**TASK TO CARRY OUT**
Among the lines of data below, reproduce only those from the one with "Not found in this genome: DeoD (COG0813), Apt" through the one with "Not found in this genome: DeoD (COG0813), XapA", exactly as they stand, both ends included.

◇ ◇ ◇ ◇ ◇

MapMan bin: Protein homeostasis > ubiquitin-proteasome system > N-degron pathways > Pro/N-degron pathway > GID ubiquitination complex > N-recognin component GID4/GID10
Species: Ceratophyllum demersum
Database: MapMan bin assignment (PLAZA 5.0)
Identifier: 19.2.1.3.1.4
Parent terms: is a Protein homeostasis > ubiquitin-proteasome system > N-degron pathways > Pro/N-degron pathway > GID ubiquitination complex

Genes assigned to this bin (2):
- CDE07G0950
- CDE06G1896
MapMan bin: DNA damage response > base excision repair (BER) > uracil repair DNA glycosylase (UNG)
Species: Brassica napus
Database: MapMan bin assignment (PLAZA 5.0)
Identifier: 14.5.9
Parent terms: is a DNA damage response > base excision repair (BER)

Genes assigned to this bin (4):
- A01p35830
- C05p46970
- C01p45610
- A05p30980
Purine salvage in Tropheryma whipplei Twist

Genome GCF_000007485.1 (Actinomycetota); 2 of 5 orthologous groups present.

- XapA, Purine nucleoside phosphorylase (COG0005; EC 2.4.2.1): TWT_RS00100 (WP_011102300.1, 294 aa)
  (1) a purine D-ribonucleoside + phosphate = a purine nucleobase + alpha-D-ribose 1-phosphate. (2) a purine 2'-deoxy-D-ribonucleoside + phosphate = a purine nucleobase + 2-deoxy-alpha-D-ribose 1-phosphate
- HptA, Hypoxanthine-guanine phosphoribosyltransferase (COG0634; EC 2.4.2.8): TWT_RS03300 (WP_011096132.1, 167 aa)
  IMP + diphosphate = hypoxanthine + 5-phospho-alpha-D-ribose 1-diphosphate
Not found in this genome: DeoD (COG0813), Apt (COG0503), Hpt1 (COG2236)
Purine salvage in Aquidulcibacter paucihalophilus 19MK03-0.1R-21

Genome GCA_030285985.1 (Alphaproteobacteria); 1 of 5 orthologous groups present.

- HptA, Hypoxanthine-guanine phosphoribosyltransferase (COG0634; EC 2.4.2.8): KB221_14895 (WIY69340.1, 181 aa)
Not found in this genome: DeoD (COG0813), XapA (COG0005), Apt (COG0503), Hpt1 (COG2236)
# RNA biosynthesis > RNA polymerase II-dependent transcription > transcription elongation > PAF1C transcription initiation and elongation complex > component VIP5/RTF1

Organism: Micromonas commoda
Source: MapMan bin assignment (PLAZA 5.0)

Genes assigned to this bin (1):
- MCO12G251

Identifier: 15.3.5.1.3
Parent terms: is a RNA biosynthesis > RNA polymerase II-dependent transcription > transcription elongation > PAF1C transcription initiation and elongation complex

◇ ◇ ◇ ◇ ◇

**ANSWER BELOW**
Not found in this genome: DeoD (COG0813), Apt (COG0503), Hpt1 (COG2236)
Purine salvage in Aquidulcibacter paucihalophilus 19MK03-0.1R-21

Genome GCA_030285985.1 (Alphaproteobacteria); 1 of 5 orthologous groups present.

- HptA, Hypoxanthine-guanine phosphoribosyltransferase (COG0634; EC 2.4.2.8): KB221_14895 (WIY69340.1, 181 aa)
Not found in this genome: DeoD (COG0813), XapA (COG0005), Apt (COG0503), Hpt1 (COG2236)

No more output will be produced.